Look through the material below for "RGMB". Copy every line that contains it.
· · ·
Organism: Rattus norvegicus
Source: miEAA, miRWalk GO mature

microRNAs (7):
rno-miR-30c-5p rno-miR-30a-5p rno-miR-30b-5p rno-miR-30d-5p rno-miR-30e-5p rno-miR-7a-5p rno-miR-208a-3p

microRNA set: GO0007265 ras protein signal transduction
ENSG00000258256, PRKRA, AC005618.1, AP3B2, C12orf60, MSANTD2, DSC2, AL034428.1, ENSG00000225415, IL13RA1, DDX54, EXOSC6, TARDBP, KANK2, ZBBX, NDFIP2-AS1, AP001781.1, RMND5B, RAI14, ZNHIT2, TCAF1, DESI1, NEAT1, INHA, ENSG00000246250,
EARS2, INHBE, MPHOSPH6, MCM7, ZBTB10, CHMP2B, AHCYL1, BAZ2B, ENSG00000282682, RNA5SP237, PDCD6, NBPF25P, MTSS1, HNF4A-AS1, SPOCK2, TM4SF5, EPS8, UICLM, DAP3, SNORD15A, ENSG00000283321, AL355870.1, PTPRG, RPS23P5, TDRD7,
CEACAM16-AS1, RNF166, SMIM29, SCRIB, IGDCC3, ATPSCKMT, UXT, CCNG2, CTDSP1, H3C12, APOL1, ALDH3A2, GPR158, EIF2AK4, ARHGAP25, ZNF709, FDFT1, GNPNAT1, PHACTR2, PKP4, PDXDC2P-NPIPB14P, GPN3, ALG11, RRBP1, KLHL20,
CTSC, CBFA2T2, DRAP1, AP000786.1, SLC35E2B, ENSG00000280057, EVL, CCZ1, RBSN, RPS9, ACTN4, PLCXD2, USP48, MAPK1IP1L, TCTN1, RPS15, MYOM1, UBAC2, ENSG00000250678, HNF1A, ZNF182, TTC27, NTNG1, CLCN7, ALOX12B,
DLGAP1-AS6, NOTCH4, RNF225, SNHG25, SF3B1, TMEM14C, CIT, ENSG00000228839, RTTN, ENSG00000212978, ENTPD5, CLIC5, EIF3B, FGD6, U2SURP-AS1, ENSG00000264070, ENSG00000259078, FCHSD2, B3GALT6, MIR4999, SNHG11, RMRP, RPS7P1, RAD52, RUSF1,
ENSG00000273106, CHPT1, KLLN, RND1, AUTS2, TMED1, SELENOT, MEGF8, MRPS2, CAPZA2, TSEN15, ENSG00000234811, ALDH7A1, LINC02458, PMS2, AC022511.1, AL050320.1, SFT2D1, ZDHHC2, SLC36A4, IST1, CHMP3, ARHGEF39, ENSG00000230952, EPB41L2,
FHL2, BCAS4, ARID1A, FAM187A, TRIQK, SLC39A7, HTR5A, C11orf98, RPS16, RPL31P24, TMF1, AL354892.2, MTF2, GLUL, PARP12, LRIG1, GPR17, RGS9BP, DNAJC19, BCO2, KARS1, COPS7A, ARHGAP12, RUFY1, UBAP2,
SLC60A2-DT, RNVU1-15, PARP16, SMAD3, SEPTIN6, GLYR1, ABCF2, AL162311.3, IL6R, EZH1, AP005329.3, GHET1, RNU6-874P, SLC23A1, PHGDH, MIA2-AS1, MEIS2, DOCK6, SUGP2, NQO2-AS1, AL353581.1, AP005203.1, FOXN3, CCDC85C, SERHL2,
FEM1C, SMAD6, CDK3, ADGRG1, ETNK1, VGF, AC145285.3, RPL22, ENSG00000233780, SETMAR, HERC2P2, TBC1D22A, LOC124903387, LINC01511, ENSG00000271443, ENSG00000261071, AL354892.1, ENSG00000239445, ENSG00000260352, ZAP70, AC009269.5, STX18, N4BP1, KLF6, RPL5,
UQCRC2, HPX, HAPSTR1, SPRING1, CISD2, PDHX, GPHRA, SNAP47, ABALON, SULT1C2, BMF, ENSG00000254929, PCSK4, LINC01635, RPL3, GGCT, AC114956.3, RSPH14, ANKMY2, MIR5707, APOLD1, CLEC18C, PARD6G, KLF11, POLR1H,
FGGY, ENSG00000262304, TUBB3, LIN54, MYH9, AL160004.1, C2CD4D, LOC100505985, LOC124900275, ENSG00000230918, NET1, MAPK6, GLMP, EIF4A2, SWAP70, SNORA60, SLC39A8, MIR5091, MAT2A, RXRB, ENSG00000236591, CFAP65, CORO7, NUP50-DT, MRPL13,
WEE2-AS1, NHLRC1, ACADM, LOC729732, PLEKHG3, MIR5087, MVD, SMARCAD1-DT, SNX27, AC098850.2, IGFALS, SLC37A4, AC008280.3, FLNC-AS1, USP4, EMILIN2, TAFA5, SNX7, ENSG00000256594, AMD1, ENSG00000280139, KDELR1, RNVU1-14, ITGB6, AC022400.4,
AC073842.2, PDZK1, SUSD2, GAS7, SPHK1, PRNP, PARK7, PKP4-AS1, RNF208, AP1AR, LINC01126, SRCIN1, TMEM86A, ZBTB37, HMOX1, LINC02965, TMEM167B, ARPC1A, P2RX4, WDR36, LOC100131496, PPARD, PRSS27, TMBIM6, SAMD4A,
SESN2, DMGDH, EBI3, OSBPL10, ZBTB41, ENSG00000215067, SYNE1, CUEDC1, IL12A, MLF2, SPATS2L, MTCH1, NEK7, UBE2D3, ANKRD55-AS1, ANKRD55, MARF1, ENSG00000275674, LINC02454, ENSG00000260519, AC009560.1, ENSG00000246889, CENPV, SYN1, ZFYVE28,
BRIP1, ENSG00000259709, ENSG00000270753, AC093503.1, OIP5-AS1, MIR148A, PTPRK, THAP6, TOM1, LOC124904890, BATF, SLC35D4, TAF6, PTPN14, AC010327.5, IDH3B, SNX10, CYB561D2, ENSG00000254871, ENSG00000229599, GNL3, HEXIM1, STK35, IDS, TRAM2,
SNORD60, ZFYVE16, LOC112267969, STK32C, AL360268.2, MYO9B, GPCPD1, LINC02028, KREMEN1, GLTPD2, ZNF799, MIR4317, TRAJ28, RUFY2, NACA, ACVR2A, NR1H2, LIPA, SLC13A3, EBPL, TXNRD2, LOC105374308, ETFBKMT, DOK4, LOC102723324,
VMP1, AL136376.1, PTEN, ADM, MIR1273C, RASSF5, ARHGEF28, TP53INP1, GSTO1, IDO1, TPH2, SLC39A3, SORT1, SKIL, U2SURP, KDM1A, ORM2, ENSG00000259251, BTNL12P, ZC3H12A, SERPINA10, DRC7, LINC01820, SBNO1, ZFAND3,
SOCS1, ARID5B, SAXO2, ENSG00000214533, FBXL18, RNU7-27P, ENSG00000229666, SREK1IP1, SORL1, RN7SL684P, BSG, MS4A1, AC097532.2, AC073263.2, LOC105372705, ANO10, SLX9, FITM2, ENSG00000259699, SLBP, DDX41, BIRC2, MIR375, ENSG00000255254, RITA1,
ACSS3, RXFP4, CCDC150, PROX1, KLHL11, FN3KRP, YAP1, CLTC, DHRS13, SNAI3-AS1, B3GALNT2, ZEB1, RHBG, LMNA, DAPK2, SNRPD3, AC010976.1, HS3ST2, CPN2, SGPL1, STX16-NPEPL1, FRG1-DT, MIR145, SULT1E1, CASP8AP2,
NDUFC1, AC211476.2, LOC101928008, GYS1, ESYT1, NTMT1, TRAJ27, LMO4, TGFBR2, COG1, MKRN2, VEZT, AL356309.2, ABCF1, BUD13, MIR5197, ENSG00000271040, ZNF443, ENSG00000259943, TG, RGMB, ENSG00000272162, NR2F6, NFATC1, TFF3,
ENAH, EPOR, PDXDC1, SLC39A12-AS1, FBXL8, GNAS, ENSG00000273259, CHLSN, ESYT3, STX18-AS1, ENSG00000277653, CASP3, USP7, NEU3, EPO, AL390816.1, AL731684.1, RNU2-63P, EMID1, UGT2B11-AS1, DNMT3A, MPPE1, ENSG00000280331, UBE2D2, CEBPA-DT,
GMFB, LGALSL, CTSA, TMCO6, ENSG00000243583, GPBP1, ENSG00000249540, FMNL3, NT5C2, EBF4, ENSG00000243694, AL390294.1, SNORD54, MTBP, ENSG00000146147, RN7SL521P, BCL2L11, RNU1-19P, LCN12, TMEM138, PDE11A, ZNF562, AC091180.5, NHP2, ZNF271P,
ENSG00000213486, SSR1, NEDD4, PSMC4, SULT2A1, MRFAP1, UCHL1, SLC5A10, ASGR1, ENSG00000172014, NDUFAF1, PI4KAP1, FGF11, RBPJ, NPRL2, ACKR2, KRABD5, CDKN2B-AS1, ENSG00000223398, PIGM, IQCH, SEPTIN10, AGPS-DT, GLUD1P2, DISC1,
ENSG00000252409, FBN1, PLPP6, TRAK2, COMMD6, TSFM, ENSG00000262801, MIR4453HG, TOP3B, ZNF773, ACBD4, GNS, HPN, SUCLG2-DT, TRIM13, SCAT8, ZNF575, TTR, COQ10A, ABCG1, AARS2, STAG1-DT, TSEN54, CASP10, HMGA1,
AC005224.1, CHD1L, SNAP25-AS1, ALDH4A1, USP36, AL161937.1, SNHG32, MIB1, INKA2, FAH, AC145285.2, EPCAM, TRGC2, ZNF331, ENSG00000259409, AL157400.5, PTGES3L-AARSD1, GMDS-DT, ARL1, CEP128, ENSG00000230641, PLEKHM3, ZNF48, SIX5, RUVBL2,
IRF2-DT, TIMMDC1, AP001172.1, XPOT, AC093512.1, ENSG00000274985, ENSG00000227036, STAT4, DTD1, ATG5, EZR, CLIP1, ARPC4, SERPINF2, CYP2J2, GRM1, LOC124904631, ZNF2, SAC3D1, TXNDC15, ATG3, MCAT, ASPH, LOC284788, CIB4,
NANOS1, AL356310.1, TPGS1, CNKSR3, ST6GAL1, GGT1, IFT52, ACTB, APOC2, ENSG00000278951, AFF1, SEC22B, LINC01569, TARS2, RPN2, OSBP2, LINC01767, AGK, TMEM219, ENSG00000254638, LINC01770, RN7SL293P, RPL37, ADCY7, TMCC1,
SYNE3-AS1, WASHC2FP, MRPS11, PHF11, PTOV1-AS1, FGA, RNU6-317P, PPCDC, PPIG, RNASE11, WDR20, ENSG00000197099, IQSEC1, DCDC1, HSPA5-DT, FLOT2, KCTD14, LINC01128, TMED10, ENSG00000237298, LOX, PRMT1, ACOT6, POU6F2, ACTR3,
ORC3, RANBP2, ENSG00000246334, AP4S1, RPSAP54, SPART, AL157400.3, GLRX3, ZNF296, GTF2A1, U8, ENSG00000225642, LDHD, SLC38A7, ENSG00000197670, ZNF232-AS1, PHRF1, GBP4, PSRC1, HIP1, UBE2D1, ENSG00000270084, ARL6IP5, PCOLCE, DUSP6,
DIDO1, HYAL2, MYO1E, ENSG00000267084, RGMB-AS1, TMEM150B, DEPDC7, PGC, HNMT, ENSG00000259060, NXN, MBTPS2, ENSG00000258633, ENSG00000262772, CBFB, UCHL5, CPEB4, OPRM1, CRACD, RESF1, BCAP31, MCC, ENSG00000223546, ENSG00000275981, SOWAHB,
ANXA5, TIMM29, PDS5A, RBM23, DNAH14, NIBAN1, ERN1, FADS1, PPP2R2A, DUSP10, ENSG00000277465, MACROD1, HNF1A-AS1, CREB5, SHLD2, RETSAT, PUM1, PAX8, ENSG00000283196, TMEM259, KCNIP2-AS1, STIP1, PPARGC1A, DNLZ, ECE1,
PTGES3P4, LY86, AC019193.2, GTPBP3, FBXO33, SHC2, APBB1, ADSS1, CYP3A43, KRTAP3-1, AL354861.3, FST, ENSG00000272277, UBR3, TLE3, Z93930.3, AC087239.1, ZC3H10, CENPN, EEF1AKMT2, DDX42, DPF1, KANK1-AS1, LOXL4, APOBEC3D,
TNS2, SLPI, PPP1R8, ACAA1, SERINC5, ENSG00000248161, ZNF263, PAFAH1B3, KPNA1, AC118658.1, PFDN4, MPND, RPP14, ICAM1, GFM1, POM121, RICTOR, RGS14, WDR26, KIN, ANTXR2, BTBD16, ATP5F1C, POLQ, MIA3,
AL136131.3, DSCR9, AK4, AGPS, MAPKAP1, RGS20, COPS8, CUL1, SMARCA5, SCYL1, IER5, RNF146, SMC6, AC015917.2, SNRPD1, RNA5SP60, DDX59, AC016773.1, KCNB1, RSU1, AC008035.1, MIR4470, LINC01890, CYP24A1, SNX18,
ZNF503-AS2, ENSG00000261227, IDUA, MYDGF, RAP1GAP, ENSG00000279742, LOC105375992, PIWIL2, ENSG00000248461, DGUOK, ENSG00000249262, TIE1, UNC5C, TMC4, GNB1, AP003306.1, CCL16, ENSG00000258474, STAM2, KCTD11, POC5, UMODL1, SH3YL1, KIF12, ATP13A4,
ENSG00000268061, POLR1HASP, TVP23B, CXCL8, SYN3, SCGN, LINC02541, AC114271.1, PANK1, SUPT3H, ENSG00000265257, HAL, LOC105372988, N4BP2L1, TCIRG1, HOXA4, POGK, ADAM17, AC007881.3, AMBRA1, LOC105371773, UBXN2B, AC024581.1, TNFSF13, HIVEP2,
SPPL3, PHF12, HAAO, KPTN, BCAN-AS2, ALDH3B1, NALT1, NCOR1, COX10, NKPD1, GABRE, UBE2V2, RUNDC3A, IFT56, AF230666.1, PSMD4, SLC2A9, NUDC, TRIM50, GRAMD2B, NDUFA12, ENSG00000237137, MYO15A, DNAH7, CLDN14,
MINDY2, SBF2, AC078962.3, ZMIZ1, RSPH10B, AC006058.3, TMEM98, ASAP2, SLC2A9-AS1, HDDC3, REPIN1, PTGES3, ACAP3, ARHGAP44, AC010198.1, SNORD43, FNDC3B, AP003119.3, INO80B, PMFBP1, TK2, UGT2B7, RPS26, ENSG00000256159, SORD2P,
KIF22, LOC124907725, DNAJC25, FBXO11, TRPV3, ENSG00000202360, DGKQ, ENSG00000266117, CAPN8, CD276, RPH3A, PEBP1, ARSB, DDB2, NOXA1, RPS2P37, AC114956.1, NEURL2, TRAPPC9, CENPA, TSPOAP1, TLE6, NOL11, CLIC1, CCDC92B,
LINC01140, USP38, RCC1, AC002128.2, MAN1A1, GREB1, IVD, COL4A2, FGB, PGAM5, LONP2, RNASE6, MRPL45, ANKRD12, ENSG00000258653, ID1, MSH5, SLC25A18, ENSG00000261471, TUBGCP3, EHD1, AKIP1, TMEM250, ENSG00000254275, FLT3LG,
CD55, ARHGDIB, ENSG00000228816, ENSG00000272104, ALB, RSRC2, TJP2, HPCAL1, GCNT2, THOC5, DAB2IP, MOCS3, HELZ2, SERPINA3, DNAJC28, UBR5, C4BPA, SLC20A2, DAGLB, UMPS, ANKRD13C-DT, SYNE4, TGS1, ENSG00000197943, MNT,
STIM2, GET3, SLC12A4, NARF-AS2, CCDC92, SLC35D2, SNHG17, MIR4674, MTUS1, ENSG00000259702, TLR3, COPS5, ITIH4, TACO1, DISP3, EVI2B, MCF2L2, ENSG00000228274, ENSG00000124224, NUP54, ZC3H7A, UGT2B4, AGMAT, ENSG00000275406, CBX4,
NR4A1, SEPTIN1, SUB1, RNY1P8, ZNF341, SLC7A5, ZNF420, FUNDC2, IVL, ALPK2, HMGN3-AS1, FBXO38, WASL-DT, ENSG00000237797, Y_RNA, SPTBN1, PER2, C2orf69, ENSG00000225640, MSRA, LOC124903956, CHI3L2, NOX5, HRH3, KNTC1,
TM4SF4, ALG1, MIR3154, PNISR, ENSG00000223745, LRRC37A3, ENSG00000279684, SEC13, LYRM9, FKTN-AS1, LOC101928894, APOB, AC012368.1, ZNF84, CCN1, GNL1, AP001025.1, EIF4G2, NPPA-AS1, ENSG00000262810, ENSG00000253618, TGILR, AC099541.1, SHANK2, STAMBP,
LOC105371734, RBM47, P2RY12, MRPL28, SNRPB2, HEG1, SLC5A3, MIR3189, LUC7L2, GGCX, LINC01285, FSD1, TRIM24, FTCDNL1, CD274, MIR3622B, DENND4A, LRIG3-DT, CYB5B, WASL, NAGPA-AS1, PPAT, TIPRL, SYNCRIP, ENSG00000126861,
· · ·
### RESULT
NDUFC1, AC211476.2, LOC101928008, GYS1, ESYT1, NTMT1, TRAJ27, LMO4, TGFBR2, COG1, MKRN2, VEZT, AL356309.2, ABCF1, BUD13, MIR5197, ENSG00000271040, ZNF443, ENSG00000259943, TG, RGMB, ENSG00000272162, NR2F6, NFATC1, TFF3,
DIDO1, HYAL2, MYO1E, ENSG00000267084, RGMB-AS1, TMEM150B, DEPDC7, PGC, HNMT, ENSG00000259060, NXN, MBTPS2, ENSG00000258633, ENSG00000262772, CBFB, UCHL5, CPEB4, OPRM1, CRACD, RESF1, BCAP31, MCC, ENSG00000223546, ENSG00000275981, SOWAHB,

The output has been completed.